**YOUR INSTRUCTIONS:** Using the listing below, copy exactly the lines from the one containing "ZNF462, ZNF493, ZNF608, ZNF682, ZNG1C, ZSWIM1" to the one containing "Association: gene-disease associations", both lines included, and no others.

______

Organism: Homo sapiens
Source: Harmonizome dataset COSMIC Cell Line Gene Mutation Profiles
Set type: cell line
Association: gene-cell line associations by mutation of gene in cell line
Measurement: gene mutation by data aggregation

Genes (456):
ABCA13, ABCA9, ABCB5, ACOT11, ACSS3, ACVR1B, ADAM23, ADAMTS12, ADAMTS13, ADCY4, ADCY5, ADGRB3, ADIPOR2, ADRA1B, ADRA2C, AFF3, ALG10, ALKBH7, ANKHD1, ANKHD1-EIF4EBP3, ANKRD30A, ANKRD52, ANKS1B, AP1G2, ARAF,
ARHGAP17, ARHGAP32, ARHGEF11, ARHGEF40, ATG16L1, ATP1A2, ATXN2L, AXIN1, AXIN2, B3GNT2, B4GALNT1, BAZ2B, BBX, BCAT1, BOD1L1, BRD7, BTLA, C1QTNF3, CAD, CAMTA1, CAPN14, CASS4, CBR4, CC2D2A, CCDC39,
CCDC91, CCR5, CD14, CDC25A, CDCA8, CDH10, CDH18, CDK12, CEMIP2, CEP162, CETN1, CHD1, CHODL, CHPT1, CHRM3, CLCN5, CLDN9, CMYA5, CNTNAP5, COL12A1, COL14A1, COL17A1, COL18A1, COL22A1, COL5A1,
COL6A1, CPNE8, CROCC, CSAG4, CSMD1, CSTF1, CTNND1, CTNND2, CTU2, CUL5, CYFIP2, CYP27C1, CYP2A13, CYP2E1, CYP3A5, CYP4X1, CYTH2, DAPK1, DCAF11, DCAF8, DCC, DCDC1, DDX11, DEFB125, DGKB,
DGKI, DHX37, DHX9, DIO1, DLG4, DLL3, DMRT2, DNAAF11, DNAH10, DNAH11, DNAH6, DNAH7, DNAJC14, DOP1A, DPY19L3, DRC11, DRC2, E2F8, EHHADH, EIF3C, EMCN, EP300, EPHA8, EPHB6, EPRS1,
ESPL1, FAABTP, FAF1, FAM114A1, FAM184B, FAM78A, FAM90A20, FBN2, FBXL17, FBXO17, FCRL2, FDFT1, FEZF2, FGF12, FIG4, FIGN, FMN1, FOLH1B, FOLR3, FOXA1, FPR1, FRG2C, FRS3, FUT8, FZD5,
GABRA1, GABRA2, GCA, GCNT2P1, GDF10, GGTLC1, GIMAP8, GJB4, GJD4, GLTP, GPC2, GPHA2, GPR149, GPR3, GRK3, GRK5, GSTM2, GTF2I, GTF3C3, H1-2, HECTD1, HELZ2, HFM1, HHAT, HHLA2,
HTATSF1, HTR3B, HTT, HYCC1, IL6, IQGAP2, IQGAP3, IRF8, IRS1, ITK, ITPKC, ITPR2, KAT14, KCNJ2, KCNJ6, KCNQ3, KDM4B, KIAA0232, KIAA1217, KIAA1549, KIAA1671, KIDINS220, KIF1A, KIF21A, KIRREL3,
KLF3, KLHDC8B, KLHL21, KRT1, KRTAP5-2, KY, L3MBTL3, LAMA4, LAMB3, LNX2, LRP5, LRRK2, LTBP4, LTN1, LUM, MACF1, MAGEB3, MAMDC2, MAP3K19, MAST4, MBD3, MBIP, MCM2, MCM6, MCOLN2,
MDFIC, MDGA2, MDN1, MED12L, MED15, MMD, MMP19, MMP21, MOG, MPDZ, MPP2, MRI1, MRPS18B, MTMR7, MUC16, MUC4, MUC6, MUCL3, MYCBP2, MYH15, MYH2, MYH3, MYO7A, NACAD, NAMPTP1,
NAV1, NCAM2, NDST3, NECTIN1, NELFB, NGRN, NIBAN2, NKAPL, NOTCH2, NOTCH2NLA, NPDC1, NPHP1, NRG1, NRP2, NSD1, NUB1, NWD1, NXF3, OAZ3, OBSL1, OOEP, OR10G7, OR10R2, OR11H6, OR2AG1,
OR2T27, OR51B5, OR52A1, OR52N5, OR5A2, OR5L1, OR5M8, OSCP1, P4HA3, P4HTM, PACS1, PANX3, PAPPA, PAPPA2, PARP14, PBRM1, PCDH12, PCDHA3, PCDHB2, PCM1, PCOLCE, PCYT1B, PDCD2L, PDE1A, PDE8B,
PDIA5, PDYN, PEAR1, PFDN5, PHC1P1, PIGA, PIK3R5, PKDCC, PLCB4, PLCL1, PMS2, PNPLA7, PPARGC1A, PPP1R26, PPP2R5D, PRAMEF1, PRDM10, PRDM11, PRIM2, PROCA1, PRP4K, PRPH, PRUNE2, PTCH1, PTPRB,
PTPRO, PTPRT, PWP2, PYGB, RAD51AP2, RBM25, REG1A, REST, RFX8, RHBDD1, RNF213, RP1L1, RPF2, RPL30, RPRD2, RPTN, RSRC1, RUFY4, RYR1, SAXO6, SCFD1, SDK2, SEC22C, SEC23A, SEC24B,
SEC63, SELP, SERPIND1, SEZ6L, SF3B3, SH2D4B, SH3RF2, SHPRH, SI, SIGLEC1, SIGLEC11, SIGLEC5, SIPA1L3, SLC12A7, SLC22A13, SLC22A16, SLC22A23, SLC30A10, SLC38A6, SLC5A9, SLC6A17, SLC6A19, SLC6A2, SLC7A8, SLC9A2,
SMOC2, SMYD1, SNX16, SOHLH1, SPANXN2, SPANXN5, SPATA4, SPHKAP, SPTB, SPTY2D1, STING1, STK32B, STRA6, SUOX, SUPT20H, SYCP2L, SYNJ2, TACC1, TAGAP, TENM2, TEX11, TEX15, TFR2, TIE1, TLE3,
TMEM215, TMPRSS6, TNNI3K, TNR, TOGARAM1, TOPORS, TP53, TRIM16L, TRIM51, TRIM64B, TRMU, TRPV4, TSHZ1, TTN, TTYH1, TVP23B, TXLNGY, TXNDC15, TXNRD1, UBE3A, UBQLN3, UBR5, UGGT2, UROC1, USP28,
USP43, UTP20, VASP, VPS13C, VWA5B1, WDR59, WNT4, WWP1, WWTR1, XDH, XIRP2, XPO4, ZBTB10, ZBTB33, ZFAT, ZFHX4, ZFPM2, ZMIZ2, ZNF160, ZNF184, ZNF189, ZNF225, ZNF396, ZNF425, ZNF442,
ZNF462, ZNF493, ZNF608, ZNF682, ZNG1C, ZSWIM1

Gene list: NCI-H2196
disease: carcinoma; small cell lung cancer (lung primary) (Cell Line Ontology, CLO_0008063)
ZSWIM9 (Homo sapiens): relations recorded in curated interaction databases

ZSWIM9 interacts with ADNP2 (BioGRID) [PMID 24981860]; BMI1 (IntAct) [PMID 34316702]; CBX1 (IntAct/BioGRID) [PMID 24981860, 27705803]; CBX3 (IntAct/BioGRID) [PMID 27705803, 33961781]; DNAJC9 (BioGRID) [PMID 24981860]; ESR2 (IntAct) [PMID 21182203]; FHL3 (BioGRID) [PMID 33961781]; JUNB (IntAct/BioGRID) [PMID 20195357]; NOL4 (BioGRID) [PMID 33961781]; PRNP (BioGRID) [PMID 36543142]; PTGES3 (BioGRID) [PMID 33961781]; RIGI (BioGRID) [PMID 32513696]; SCAI (BioGRID) [PMID 24981860]; WAPL (IntAct/BioGRID) [PMID 26496610]; WTAP (IntAct/BioGRID) [PMID 29507755]; ZMYM2 (BioGRID) [PMID 32891193]; ZMYM4 (IntAct/BioGRID) [PMID 27705803]; ZNF292 (BioGRID) [PMID 24981860].
Organism: Homo sapiens
Source: Harmonizome dataset GWASdb SNP-Disease Associations
Set type: disease
Association: gene-disease associations by manual GWAS curation
Measurement: genetic association by data aggregation from genome-wide association and other genetic association studies

Genes (76):
CASR, CSTA, MIX23, CYP24A1, FAM162A, DGKD, CARS1, GCKR, PARP9, KPNA1, WDR5B, WDR81, ARID1B, MIR22HG, CD109, C11orf40, SERPINF2, PYGB, RGS14, TUBA3C, OPCML, SYT6, SLCO3A1, SOX5, TRIM6,
PLXNA4, TTC27, RALA, USP13, OFCC1, RASSF6, RPH3AL, IRF6, NELL1, RNF152, FAM187B, ITGA11, SLC13A5, TMEM14A, BCKDHB, ZNF415, CPEB3, SGCZ, EGFLAM, TUBGCP3, UTP25, ZNF676, FAM13A, ADAM12, DSCAM,
KCNQ5, CNTN5, STAB2, DAPK1, KDSR, CSMD1, FLT1, NCK2, EPHX1, PAK5, ARHGAP10, COL23A1, COG5, DIRC3, PTPRB, GFRA2, KCNJ11, ZPR1, SPTBN1, MAST2, ABTB2, PTPN9, P3H2, ARHGEF3, TBX5,
CAMK1D

Set: calcium metabolism disease
Link: http://jjwanglab.org/gwasdb/gwasdb2/gwasdb2/go_trait/DOID:10575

______

**RESULT FOR THIS EXERCISE:**
ZNF462, ZNF493, ZNF608, ZNF682, ZNG1C, ZSWIM1

Gene list: NCI-H2196
disease: carcinoma; small cell lung cancer (lung primary) (Cell Line Ontology, CLO_0008063)
ZSWIM9 (Homo sapiens): relations recorded in curated interaction databases

ZSWIM9 interacts with ADNP2 (BioGRID) [PMID 24981860]; BMI1 (IntAct) [PMID 34316702]; CBX1 (IntAct/BioGRID) [PMID 24981860, 27705803]; CBX3 (IntAct/BioGRID) [PMID 27705803, 33961781]; DNAJC9 (BioGRID) [PMID 24981860]; ESR2 (IntAct) [PMID 21182203]; FHL3 (BioGRID) [PMID 33961781]; JUNB (IntAct/BioGRID) [PMID 20195357]; NOL4 (BioGRID) [PMID 33961781]; PRNP (BioGRID) [PMID 36543142]; PTGES3 (BioGRID) [PMID 33961781]; RIGI (BioGRID) [PMID 32513696]; SCAI (BioGRID) [PMID 24981860]; WAPL (IntAct/BioGRID) [PMID 26496610]; WTAP (IntAct/BioGRID) [PMID 29507755]; ZMYM2 (BioGRID) [PMID 32891193]; ZMYM4 (IntAct/BioGRID) [PMID 27705803]; ZNF292 (BioGRID) [PMID 24981860].
Organism: Homo sapiens
Source: Harmonizome dataset GWASdb SNP-Disease Associations
Set type: disease
Association: gene-disease associations by manual GWAS curation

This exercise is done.